Scaleway is optimizing its H100 GPU Instance portfolio to improve long-term availability and provide better performance for all users.

For optimal availability and performance, we recommend switching from H100-2-80G to the improved H100-SXM-2-80G GPU Instance. This latest generation has more stock, improved NVLink, and better and faster VRAM.

Benefits of the migration

There are two primary scenarios: migrating Kubernetes (Kapsule) workloads or standalone workloads.

Important

Always make sure your data is backed up before performing any operation that could affect it. Remember that scratch storage is ephemeral and will not persist after an Instance is fully stopped. A full stop/start cycle—such as during an Instance server migration—will erase all scratch data. However, outside of server-type migrations, a simple reboot or using stop in place will preserve the data stored on the Instance’s scratch storage.

Migrating Kubernetes workloads (Kubernetes Kapsule)

If you are using Kapsule, follow these steps to move existing workloads to nodes powered by H100-SXM-2-80G GPUs.

Important

The Kubernetes autoscaler may get stuck if it tries to scale up a node pool with out-of-stock Instances. We recommend switching to H100-SXM-2-80G GPU Instances proactively to avoid disruptions.

Step-by-step

  1. Create a new node pool using H100-SXM-2-80G GPU Instances.

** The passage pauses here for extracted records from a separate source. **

MNXR123472: RXN1G-129.c

Reaction: S-formylmycothiol (MNXM1854) + H2O (WATER) = H(+) (MNXM1) + formate (MNXM39) + mycothiol (MNXM726899)
Mass and charge balanced.
Compounds:
- S-formylmycothiol (MNXM1854; chebi:15735), C18H30N2O13S, charge 0, SMILES CC(=O)N[C@@H](CSC=O)C(=O)N[C@H]1[C@@H](O[C@@H]2[C@H](O)[C@H](O)[C@@H](O)[C@H](O)[C@H]2O)O[C@H](CO)[C@@H](O)[C@@H]1O
- H2O (WATER; mnx:WATER), H2O, charge 0, SMILES [H]O[H]
- H(+) (MNXM1; mnx:PROTON), H, charge 1, SMILES [H+]
- formate (MNXM39; chebi:15740), CHO2, charge -1, SMILES [H]C(=O)[O-]
- mycothiol (MNXM726899; chebi:16768), C17H30N2O12S, charge 0, SMILES CC(=O)N[C@@H](CS)C(=O)N[C@H]1[C@@H](O[C@@H]2[C@H](O)[C@H](O)[C@@H](O)[C@H](O)[C@H]2O)O[C@H](CO)[C@@H](O)[C@@H]1O
EC numbers: 3.13.1

The same reaction in each source database:
- MetaCyc RXN1G-129: S-formylmycothiol + H2O => H+ + mycothiol + formate
- ModelSEED rxn26555 (RXN1G-129.c): H2O + S-Formylmycothiol = Formate + H+ + Mycothiol
AraR regulon
Geobacillus kaustophilus HTA426, RegPrecise 3

Biological process: Arabinose utilization
Effector: Arabinose
Regulator family: GntR/Others
Regulator locus tag: GK1907
Regulog: AraR - Bacillales
Regulator type: Transcription factor
Regulation mode: repressor
Size: 7 genes in 3 operons
Method: comparative genomics reconstruction; positions are relative to the first gene's start codon

Regulated operons:
Operon araF-araG-araH
  Site: TTAAATATACGTACAAATTT at -36 (score 5.7)
  araF (GK1910): L-arabinose-binding periplasmic protein precursor AraF (TC 3.A.1.2.2)
  araG (GK1909): L-arabinose transport ATP-binding protein AraG (TC 3.A.1.2.2)
  araH (GK1908): L-arabinose transport system permease protein (TC 3.A.1.2.2)
Operon araR
  Site: ATAATGATACGGACAAATAA at -75 (score 5)
  araR (GK1907): Transcriptional repressor of arabinoside utilization, GntR family
Operon araD-araB-araA
  Site: AAAATTGTACGTACAATAGT at -61 (score 5.6)
  araD (GK1906): L-ribulose-5-phosphate 4-epimerase (EC 5.1.3.4)
  araB (GK1905): Ribulokinase (EC 2.7.1.16)
  araA (GK1904): L-arabinose isomerase (EC 5.3.1.4)
Signalling networks in mouse and human iPS cells
Molecular mechanisms of induced pluripotency. Katarzyna Kulcenty, et al. Contemp Oncol (Pozn). 2015;19(1A):A22-A29. PMC4322534, F3

Signalling networks in mouse and human iPS cells. Activation of LIF receptor triggers phosphorylation of Jak/STAT and PI3K/Akt. Jak kinase phosphorylates STAT3 leading to its homodimerisation and regulation of the target genes expression. PI3K/Akt pathway upregulates the expression of c-Myc and Nanog in mouse and human iPS cells. An important target of PI3K/Akt cascade is mTOR, which supports self-renewal of iPS by regulating Sox2, Oct4, and Nanog. FGF receptor activation leads to PI3K/Akt and MAPK/Erk phosphorylation and consequently maintains pluripotency

Possible Homo sapiens genes, matched automatically to the figure's text: LIF, GRB2, STAT3, MTOR, KLF4, NANOG, SOX2, LIFR
Bis(1L-myo-inositol)-3,1'-phosphate 1-phosphate (cpd21043) in ModelSEED biochemistry

formula C12H21O17P2, charge -3, mass 502.0; SMILES O=P([O-])([O-])O[C@H]1[C@@H](O)[C@@H](OP(=O)([O-])O[C@@H]2[C@@H](O)[C@H](O)[C@@H](O)[C@H](O)[C@@H]2O)[C@H](O)[C@@H](O)[C@@H]1O; InChIKey ZFRNHZNPYSOZBU-MCUIPIIISA-K

Synonyms: (1R,2S,3R,4R,5S,6S)-2,3,4,5,6-pentahydroxycyclohexyl (1S,2R,3S,4S,5R,6R)-2,3,4,6-tetrahydroxy-5-(phosphonatooxy)cyclohexyl phosphate; L,L-di-myo-inositol 1,3'-phosphate 1'-phosphate; bis(1L-myo-inositol) 3,1'-phosphate 1-phosphate

KEGG C19799; MetaCyc CPD-12856; ChEBI 62576

Formed in:
- Inositol 3-phosphate + CDP-1L-myo-inositol <=> CMP + H+ + Bis(1L-myo-inositol)-3,1'-phosphate 1-phosphate (rxn16513, EC 2.7.8.34)
Consumed in:
- H2O + Bis(1L-myo-inositol)-3,1'-phosphate 1-phosphate => Phosphate + DIP (rxn22209)
Caption: Simplified illustration of the main biochemical pathways for a metabolic control of TL length as proposed by the metabolic telomere attrition hypothesis. Immune activation, psychological stressors, growth, nutrient shortage and work load can negatively affect the cellular energy balance, leading to increased concentrations of metabolic regulators like glucocorticoids (GCs) and AMP-activated kinase (AMPK), partly through low ATP levels (i.e. at high AMP/ATP ratios, which activate AMPK). AMPK can inhibit the kinase TOR (target of rapamycin), which downregulates enzymes and proteins that maintain TL length. Likewise, GCs may also be able to inhibit TOR via REDD1 (‘Regulated in development and DNA Damage’ response proteins). TOR inhibition in turn suppresses Ku-proteins, which inhibit the TL maintenance enzyme telomerase while increasing exonuclease concentrations and thus the excision of nucleotides from TLs. Extensive TL shortening can cause ageing processes (dysfunctional mitochondria and cellular senescence pathway—left non-barred/yellow loop), while moderate TL attrition can promote immediate survival functions (functional phenotype pathway—right barred-blue loop). For example, when low levels of protein p53 are secreted, they promote moderate TL attrition, leading to mitochondrial functionality that includes increased concentrations of enzymatic antioxidants, improved oxidative phosphorylation and the generation of new mitochondria. By contrast, at high concentrations p53 disrupt mitochondria function, thereby decreasing cellular ATP levels while increasing the concentrations of oxidative molecules by depleting and/or downregulating antioxidant enzymes. The latter pathway is part of the ageing circuitry. Solid arrows, known activating processes; dashed arrows, proposed activating processes; black ‘Ts’, inhibiting processes. (Online version in colour.)
Paper: Telomere attrition: metabolic regulation and signalling function?. Stefania Casagrande, et al. Biol Lett. 2019 Mar;15(3):20180885. PMC6451386, F1
Pathway figure: Simplified illustration of the main biochemical pathways for a metabolic control of TL length as proposed by the metabolic telomere attrition hypothesis
Caption: Heme metabolism and HO-1 enzyme activity. HO-1 catalyze the rate-limiting step in heme metabolism. Heme is cleaved by HO-1 to yield equimolar quantities of iron, CO, and biliverdin. The regulatory actions of CO can be, at least in part mediated, by the activation of MAPK pathway. Biliverdin is converted to bilirubin by biliverdin reductase, this latter being also endowed with Ser/Thr/Tyr kinase activity through which regulates cell growth and metabolism. At low physiological concentrations, bilirubin behaves as a powerful antioxidant
Paper: Heat shock proteins and hormesis in the diagnosis and treatment of neurodegenerative diseases. Sandro Dattilo, et al. Immun Ageing. 2015;12:20. PMC4634585, F2
Pathway figure: Heme metabolism and HO-1 enzyme activity
Organism: Homo sapiens
EC: 2.7.4.24
Specific function: Bifunctional inositol kinase that catalyzes the formation of diphosphoinositol pentakisphosphate (InsP7 or PP-InsP5) and bi-diphosphoinositol tetrakisphosphate (InsP8 or PP2-InsP4). Converts inositolitol hexakisphosphate (InsP6) to InsP7. Also able to convert InsP7 to InsP8. Probably specifically mediates the formation of 4PP-InsP5 and 6PP-InsP5 InsP7 isomers but not of 5PP-IP5 InsP7 isomer.

## Reactions
Adenosine triphosphate + 1D-myo-inositol hexakisphosphate = ADP+1D-myo-inositol 5-diphosphate 1,2,3,4,6-pentakisphosphate (experimental data)
Adenosine triphosphate + 1D-myo-inositol 1,3,4,5,6-pentakisphosphate = ADP+1D-myo-inositol diphosphate tetrakisphosphate (isomeric configuration unknown) (experimental data)
Adenosine triphosphate + 1D-myo-inositol 5-diphosphate pentakisphosphate = ADP+1D-myo-inositol bisdiphosphate tetrakisphosphate (isomeric configuration unknown) (experimental data)
Adenosine triphosphate + 5-Diphosphoinositol pentakisphosphate = ADP+1D-myo-Inositol bisdiphosphate tetrakisphosphate (experimental data; R08964)

## Associated metabolites
Adenosine triphosphate; ADP; 5-Diphosphoinositol pentakisphosphate

## Gene Ontology
Biological process: inositol metabolic process
Cellular component: cytosol
Molecular function: inositol-1,3,4,5,6-pentakisphosphate kinase activity; inositol hexakisphosphate 5-kinase activity; inositol hexakisphosphate 3-kinase activity; inositol hexakisphosphate 1-kinase activity; diphosphoinositol-pentakisphosphate kinase activity; kinase activity; ATP binding

Protein: Inositol hexakisphosphate and diphosphoinositol-pentakisphosphate kinase 2 (gene PPIP5K2, UniProt O43314, HMDBP12001, locus 5q21.1); also called Diphosphoinositol pentakisphosphate kinase 2, Histidine acid phosphatase domain-containing protein 1, InsP6 and PP-IP5 kinase 2, VIP1 homolog 2, hsVIP2
GNE-617
Mus musculus, Comparative Toxicogenomics Database, MeSH C000591022

Effects on cell and tissue processes:
- GNE-617 results in decreased photoreceptor cell maintenance, in Retina (PMID 25505128)
piclamilast
Sus scrofa, Comparative Toxicogenomics Database, MeSH C087566

Effects on cell and tissue processes:
- piclamilast promotes the reaction [Colforsin inhibits the reaction [15-Hydroxy-11 alpha,9 alpha-(epoxymethano)prosta-5,13-dienoic Acid results in increased vasoconstriction]], in Coronary Vessels (PMID 20050852)
Reaction: Urdamycinone F <=> Aquayamycin + H2O
KEGG reaction R06665

## Equation
Urdamycinone F <=> Aquayamycin + H2O

## Compounds
  H2O (C00001, H2O)
  Urdamycinone F (C12410, C25H28O11)
  Aquayamycin (C12412, C25H26O10)

## Substrate-product pairs
  Urdamycinone F / Aquayamycin (RC01670)

## Pathways
  Biosynthesis of type II polyketide products (map01057)
  Biosynthesis of secondary metabolites (map01110)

  2. Run kubectl get nodes to check that the new nodes are in a Ready state.

  3. Cordon the nodes in the old node pool to prevent new Pods from being scheduled there. For each node, run: kubectl cordon <node-name>

    Tip

    You can use a selector on the pool name label to cordon or drain multiple nodes at the same time if your app allows it (ex. kubectl cordon -l k8s.scaleway.com/pool-name=mypoolname)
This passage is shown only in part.